Um dos grandes críticos da globalização capitalista prevê: nova crise derrota os liberais e abre espaço para transformações profundas; mas o “novo” fascismo tentará capturar a ira das maiorias. É preciso estar atento, forte — e criar!
Walden Bello, entrevistado por Eduardo Febbro| Tradução de Simone Paz
De sul a sul e mundo afora, há poucos pensadores tão lúcidos e precisos como o filipino Walden Bello.
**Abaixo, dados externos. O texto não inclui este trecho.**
GO term: C4-dicarboxylate transport
Species: Mus musculus
Database: Gene Ontology annotations
Description: The directed movement of a C4-dicarboxylate into, out of or within a cell, or between cells, by means of some agent such as a transporter or pore. A C4-dicarboxylate is the anion of a dicarboxylic acid that contains four carbon atoms.
Identifier: GO:0015740
Parent terms: is a dicarboxylic acid transport
Child terms with annotated genes: oxaloacetate transport (3); fumarate transport (2); malate transport (3); succinate transport (6); aspartate transmembrane transport (22)
Aspect: biological process
Evidence codes: IEA electronic annotation; ISO sequence orthology; ISS sequence or structural similarity

Genes annotated directly (1):
- Ucp2 (uncoupling protein 2 (mitochondrial, proton carrier)): involved in, ISS; IEA; ISO

Further genes annotated to more specific terms (27):
Gfap, Lrrc8a, Lrrc8b, Lrrc8c, Lrrc8d, Lrrc8e, Ntsr1, Prkcd, Slc13a2, Slc13a3, Slc13a5, Slc16a1, Slc1a1, Slc1a2, Slc1a3, Slc1a4, Slc1a5, Slc1a6, Slc25a1, Slc25a10, Slc25a11, Slc25a12, Slc25a13, Slc25a18, Slc25a22,
Slc3a1, Slc7a13
Organism: Rattus norvegicus
Source: Gene Ontology annotations
Aspect: cellular component
Evidence codes: IBA biological aspect of ancestor; IDA direct assay; IEA electronic annotation; ISO sequence orthology; ISS sequence or structural similarity

Genes annotated directly (15):
- Abcb6 (ATP binding cassette subfamily B member 6): located in, ISS; IEA; ISO
- Cd47 (Cd47 molecule): is active in, IBA | located in, ISO
- Cd63 (Cd63 molecule): located in, IDA (produced by mesenchymal stem cell) PMID:25590961; IEA; ISO
- Cd9 (CD9 molecule): located in, IDA (produced by mesenchymal stem cell) PMID:25590961; IEA; ISO
- Gprc5c (G protein-coupled receptor, class C, group 5, member C): is active in, IBA
- Gprc5d (G protein-coupled receptor, class C, group 5, member D): is active in, IBA
- Haus8l2 (HAUS augmin-like complex, subunit 8 like 2): located in, IEA
- LOC100909977 (leukocyte surface antigen CD47-like): is active in, IBA
- Mir19a (microRNA 19a): located in, IDA (produced by mesenchymal stem cell) PMID:25590961
- Mir21 (microRNA 21): located in, IDA (produced by fibroblast of cardiac tissue) PMID:24743145; ISO
- Myoc (myocilin): located in, ISS
- Park7 (Parkinsonism associated deglycase): located in, ISS
- Pdcd6ip (programmed cell death 6 interacting protein): located in, ISS; IEA; ISO
- Rbmxl1 (Rbmx like 1): located in, ISS
- Tmem98 (transmembrane protein 98): located in, ISS; IEA; ISO

Genes annotated directly: located in, ISO (138):
H2ac12, H2ac18, Actg1, H2ac25, Scnn1b, Anxa2, Mir20a, Hist1h3b, Hspd1, H2ac21, Mir30c2, Mir10b, Hist2h2aa2, Mirlet7f-1os, Kif12, Slc9a3, Cd274, Egf, Mir20b, Bag6, Mirlet7f2, Scnn1a, Mir671, Mir146a, Mir16-2,
Mir451a, Mir30d, Anpep, Hist1h2af, Hist1h2ah, Gprc5b, Mir24-2, Mir29b2, Sdcbp, Slc12a3, H2bc27, LOC100910554, H2bcl2, Lamp2, Serpine1, Hist1h2bq, Icam1, H2bc18, H2ac20, Mirlet7a-2, Mir29b1, Acy1, Sri, H3c10, Cd81,
Tsg101, Hist1h2bo, Mir26b, Hist1h2al1, Mir193b, Serpina5, Bhmt, Mir22, H4c14, Slc12a1, H2bc14, H2ac10, H2ac1, Mir27b, Mir23a, Aldoa, Fn1, Mir423, Clic1, Mir29a, Mir223, Rbmx, Mir125a, H2bc8, Dicer1,
Hist1h2ac, Aoc1, Ago2, Mir145, Mir125b1, H2ax, Mir24-1, Ace, Ca4, Mir26a1, H4c1, Mir342, Scnn1g, Mir27a, H2aj, Aqp2, Mir106b, H2ac4, H4cl1, Ahnak, Mir17, H2bcl1, Mir30c1, Mir34a, Mir122,
Mir125b2, Rab4a, Ide, hist1h2ail2, Mir29b-3, Sord, Podxl, H2bc12, Mir106a, H3c1, Ist1, Mirlet7f-1, Muc1, Serpinb3, H2ac23, Hist1h2ao, H2bc6, Mirlet7c-1, Mir208a, Mir195, H2bc3, Actg1l1, Mir328, Mirlet7b, Mirlet7a1,
H4c8, Hist1h2ai, Alb, Cd86, Mir143, Hist1h2an, Vasn, Mirlet7c-2, Krt13, Hspa4, H2bc21, Cubn, H2bc12l1

Genes annotated directly: located in, IEA; ISO (22):
Nsun2 Rap2b Pkd1 Naglu Faslg Prom1 Rab11a Snx18 Pmel Aqp1 Itga2b Adam15 Rab5b Xpnpep2 Tfrc Slc26a4 Pkhd1 Slc2a4 Plaa Epcip Hspa8 Qsox1

Genes annotated directly: located in, ISS; ISO (6):
Apoe, Hnrnpa2b1, Anxa1, Gars1, Asah2, Ybx1

Shown not to apply (2):
- Canx (calnexin): located in, ISO
- Arrdc1 (arrestin domain containing 1): located in, ISO

GO term: extracellular exosome
A vesicle that is released into the extracellular region by fusion of the limiting endosomal membrane of a multivesicular body with the plasma membrane. Extracellular exosomes, also simply called exosomes, have a diameter of about 40-100 nm.
Identifier: GO:0070062
Synonyms: exosome; extracellular vesicular exosome
Parent terms: is a extracellular vesicle
neolactotetraosylceramide alpha-2,3-sialyltransferase activity (GO:0004513)
Homo sapiens, miEAA, GO Annotations indirect mature

microRNAs (18):
hsa-miR-143-5p, hsa-miR-186-5p, hsa-miR-298, hsa-miR-30a-5p, hsa-miR-30b-5p, hsa-miR-30c-5p, hsa-miR-30d-5p, hsa-miR-30e-5p, hsa-miR-335-5p, hsa-miR-374a-5p, hsa-miR-3944-5p, hsa-miR-4468, hsa-miR-4789-5p, hsa-miR-520d-5p, hsa-miR-524-5p, hsa-miR-6499-3p, hsa-miR-6806-5p, hsa-miR-7-5p
# release of cytochrome c from mitochondria

Organism: Gallus gallus
Source: Gene Ontology annotations
Aspect: biological process
Evidence codes: IBA biological aspect of ancestor; IEA electronic annotation; ISS sequence or structural similarity

The process that results in the movement of cytochrome c from the mitochondrial intermembrane space into the cytosol, which is part of the apoptotic signaling pathway and leads to caspase activation.

Genes annotated directly (3):
- BCL2L1 (BCL2 like 1): involved in, IBA; IEA
- BAK1 (BCL2 antagonist/killer 1): involved in, IBA; IEA
- BCL2 (BCL2 apoptosis regulator): involved in, ISS; IBA; IEA

Genes annotated directly: involved in, IEA (4):
BID, PMAIP1, SFN, GGCT

Genes annotated directly: involved in, IBA (4):
BOK, A0A8V0ZC85, BCL2L10, MCL1

Identifier: GO:0001836
Parent terms: is a apoptotic mitochondrial changes; part of apoptotic signaling pathway
C3orf18
Homo sapiens, miEAA, miRTarBase mature

microRNAs (18):
- hsa-miR-6784-3p
- hsa-miR-454-3p
- hsa-miR-500b-3p
- hsa-miR-3616-5p
- hsa-miR-4295
- hsa-miR-6862-3p
- hsa-miR-130a-3p
- hsa-miR-4762-3p
- hsa-miR-519c-3p
- hsa-miR-573
- hsa-miR-301b-3p
- hsa-miR-155-5p
- hsa-miR-3666
- hsa-miR-519a-3p
- hsa-miR-130b-3p
- hsa-miR-519b-3p
- hsa-miR-301a-3p
- hsa-miR-4795-5p
Organism: Candida albicans SC5314
Source: Gene Ontology annotations
Aspect: biological process
Evidence codes: IEA electronic annotation

Genes annotated directly (2):
- CAALFM_C112350WA (exosome catalytic subunit): acts upstream of or within, IEA
- CAALFM_C402090CA (exosome non-catalytic core subunit): acts upstream of or within, IEA

GO term: termination of RNA polymerase II transcription, exosome-dependent
The process in which transcription of nonpolyadenylated RNA polymerase II transcripts is terminated; coupled to the maturation of the RNA 3'-end.
Identifier: GO:0030847
Synonyms: termination of RNA polymerase II transcription, poly(A)-independent; transcription termination from Pol II promoter, poly(A)-independent; transcription termination from Pol II promoter, RNA polymerase(A)-independent
Parent terms: is a termination of RNA polymerase II transcription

Sociólogo, diretor executivo de Focus on The Global South, professor de Sociologia e Gestão Pública da Universidade das Filipinas e investigador associado do Transnational Institute, Walden Bello plantou na coluna do Ocidente a muda de um conceito que o tornaria famoso no mundo todo e que, hoje, recupera com força toda sua legitimidade: em 2002, escreveu o livro “Desglobalização: ideias para uma nova economia mundial”. O livro virou um dos manuais do movimento antiglobalização. O oportunismo das extremas-direitas do Norte, e de alguns social-democratas adeptos da soberania, fez com que as ideias desta obra fossem literalmente roubadas com fins eleitoreiros.
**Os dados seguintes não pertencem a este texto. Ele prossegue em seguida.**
MED23 interacts with ABCE1 (BioGRID) [PMID 25659154]; ACAD8 (HPRD) [PMID 10235267]; ADAMTS6 (BIND) [PMID 15893730]; AGK (IntAct/BioGRID) [PMID 25281560]; AP2A1 (IntAct/BioGRID) [PMID 25281560]; APBB3 (HPRD) [PMID 12421765]; APC (BIND) [PMID 15893730]; AR (BioGRID) [PMID 35785414]; ATP5IF1 (IntAct/BioGRID) [PMID 25281560]; BAG6 (IntAct/BioGRID) [PMID 25281560]; BCL6 (IntAct/BioGRID) [PMID 16147992]; BNIP1 (BIND) [PMID 15893730]; BRD3 (BioGRID) [PMID 30554943]; BRD4 (BioGRID) [PMID 30554943, 32416067, 33567268]; BRD8 (BIND) [PMID 15893730]; C1QTNF2 (BIND) [PMID 15893730]; C3 (IntAct/BioGRID) [PMID 25281560]; C9orf78 (BioGRID) [PMID 35241646]; CAMK2A (BIND) [PMID 15893730]; CAP2 (IntAct/BioGRID) [PMID 25281560]; CBX4 (HPRD) [PMID 15175163]; CCAT1 (BioGRID) [PMID 34431227]; CCNB1 (BIND) [PMID 15893730]; CCNC (IntAct/BioGRID/HPRD) [PMID 15175163, 24981860, 25281560, 26186194, 28514442, 33961781]; CCNH (IntAct) [PMID 33707221].
MED23 interacts with CCNO (BIND) [PMID 15893730]; CDK11B (HPRD) [PMID 15175163]; CDK19 (IntAct/BioGRID) [PMID 15175163, 23602568, 24981860, 26186194, 28514442, 32707033 and 1 more]; CDK7 (BIND/IntAct) [PMID 15893730, 33707221]; CDK8 (IntAct/DIP/BioGRID/HPRD) [PMID 10353252, 11416138, 11867769, 15175163, 18418385, 20098423 and 9 more]; CEBPB (BioGRID/HPRD) [PMID 14759369]; CEP76 (IntAct/BioGRID) [PMID 25281560]; CFTR (IntAct) [PMID 36012204]; CNP (IntAct/BioGRID) [PMID 25281560]; COPS2 (BioGRID) [PMID 17438371]; CORO1C (IntAct/BioGRID) [PMID 25281560]; CPSF7 (IntAct/BioGRID) [PMID 25281560]; CREBBP (IntAct/BioGRID) [PMID 25281560]; CRIPT (IntAct/BioGRID) [PMID 25281560]; CSF2 (BIND) [PMID 15893730]; CSNK2A2 (IntAct/BioGRID) [PMID 25281560]; CTBP1 (IntAct/BioGRID) [PMID 25281560]; CTBP2 (IntAct/BioGRID) [PMID 25281560]; CTDP1 (BioGRID) [PMID 16239144]; CYCS (IntAct/BioGRID) [PMID 25281560]; DCAF12 (BioGRID) [PMID 37689310]; DCAF7 (IntAct/BioGRID) [PMID 25281560]; DIAPH1 (IntAct/BioGRID) [PMID 25281560]; DOCK7 (IntAct/BioGRID) [PMID 25281560]; DUSP1 (BIND) [PMID 15893730].
MED23 interacts with DYRK1A (IntAct/BioGRID) [PMID 25281560]; DYRK1B (IntAct/BioGRID) [PMID 25281560]; EGR1 (BIND) [PMID 15893730]; EHMT2 (BioGRID) [PMID 18691967]; ELAVL1 (BioGRID) [PMID 19322201]; ELF3 (BioGRID/HPRD) [PMID 12242338, 12708845, 15025473, 23464919]; ENY2 (IntAct/BioGRID) [PMID 25281560]; EP300 (IntAct/BioGRID) [PMID 25281560, 35831314]; EP400 (IntAct/BioGRID) [PMID 25281560]; EPAS1 (BioGRID) [PMID 23275444]; EPC1 (IntAct/BioGRID) [PMID 25281560]; EPC2 (IntAct/BioGRID) [PMID 25281560]; ERCC2 (IntAct) [PMID 33707221]; ERCC3 (IntAct) [PMID 33707221]; ERCC8 (BIND) [PMID 15893730]; ESR1 (IntAct/BioGRID) [PMID 11867769, 31527615]; ESR2 (IntAct/BioGRID) [PMID 11867769, 21182203, 29509190]; ETS1 (BioGRID) [PMID 15572696]; EXOSC8 (IntAct/BioGRID) [PMID 25281560]; FAM131B (BioGRID) [PMID 25281560]; FBRS (IntAct/BioGRID) [PMID 25281560]; FBXL19 (BioGRID) [PMID 33961781]; FBXW7 (BioGRID) [PMID 23322298]; FGF1 (BIND) [PMID 15893730]; FGFR4 (BIND) [PMID 15893730].
MED23 interacts with FOXD1 (BIND) [PMID 15893730]; FOXJ3 (IntAct/HPRD) [PMID 12421765]; FST (BIND) [PMID 15893730]; GALNT10 (BIND) [PMID 15893730]; GLRX (BIND) [PMID 15893730]; GLUD1 (BioGRID) [PMID 35831314]; GNG12 (IntAct/BioGRID) [PMID 25281560]; GPR17 (BioGRID) [PMID 33961781]; GPR182 (BioGRID) [PMID 33961781]; GTF2A1 (IntAct) [PMID 33707221]; GTF2A2 (IntAct) [PMID 33707221]; GTF2B (IntAct) [PMID 33707221]; GTF2E1 (IntAct) [PMID 33707221]; GTF2E2 (IntAct) [PMID 33707221]; GTF2F1 (IntAct) [PMID 33707221]; GTF2F2 (IntAct) [PMID 33707221]; GTF2H1 (IntAct) [PMID 33707221]; GTF2H2 (IntAct) [PMID 33707221]; GTF2H3 (IntAct) [PMID 33707221]; GTF2H4 (IntAct) [PMID 33707221]; GTF2H5 (IntAct) [PMID 33707221]; HACD3 (IntAct/BioGRID) [PMID 25281560]; HADHA (IntAct/BioGRID) [PMID 25281560]; HADHB (IntAct/BioGRID) [PMID 25281560]; HARS2 (BioGRID) [PMID 35831314].
MED23 interacts with HAVCR1 (BIND) [PMID 15893730]; HDAC3 (BIND) [PMID 15893730]; HIF1A (IntAct/BioGRID) [PMID 23746844]; HLA-B (BioGRID) [PMID 33961781]; HMBOX1 (IntAct/BioGRID) [PMID 25281560]; HNF4A (BIND/BioGRID) [PMID 12089346, 14988562]; HSPA12A (BioGRID) [PMID 35831314]; IL3 (BIND) [PMID 15893730]; IL4 (BIND) [PMID 15893730]; IL5 (BIND) [PMID 15893730]; IL9 (BIND) [PMID 15893730]; IRF1 (BIND) [PMID 15893730]; KARS1 (IntAct/BioGRID) [PMID 25281560]; KAT2A (IntAct) [PMID 18418385]; KAT2B (IntAct/BioGRID) [PMID 25281560]; KAT5 (IntAct/BioGRID) [PMID 25281560]; KDF1 (BioGRID) [PMID 32239614]; KDM1A (IntAct/BioGRID) [PMID 25281560]; LCP1 (IntAct/BioGRID) [PMID 25281560]; LSR (IntAct/BioGRID) [PMID 25281560]; LTBP1 (IntAct/BioGRID) [PMID 25281560]; MAP3K1 (BIND) [PMID 15893730]; MAP7 (IntAct/BioGRID) [PMID 25281560]; MBIP (IntAct/BioGRID) [PMID 25281560]; MECOM (IntAct/BioGRID) [PMID 25281560].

O ensaio contém muitas das chaves que ultrapassam o tão obsoleto e indigesto catálogo de livros-diagnóstico sobre o liberalismo. Bello demonstrava a doença genética de uma globalização que pretendia curar o mundo, o modo como essa globalização sacrificava o desenvolvimento de países do sul e propunha uma série de medidas atualizadas pela pandemia que paralisou a sociedade em 2020. Suas ideias voltam a ecoar por todas partes, principalmente aquela que promove a reorientação das economias por meio da substituição da produção destinada à exportação por uma produção com foco nos mercados locais. Um exemplo: a falta dramática de máscaras de proteção (cuja produção se concentra na China), demonstra a precisão de sua declaração.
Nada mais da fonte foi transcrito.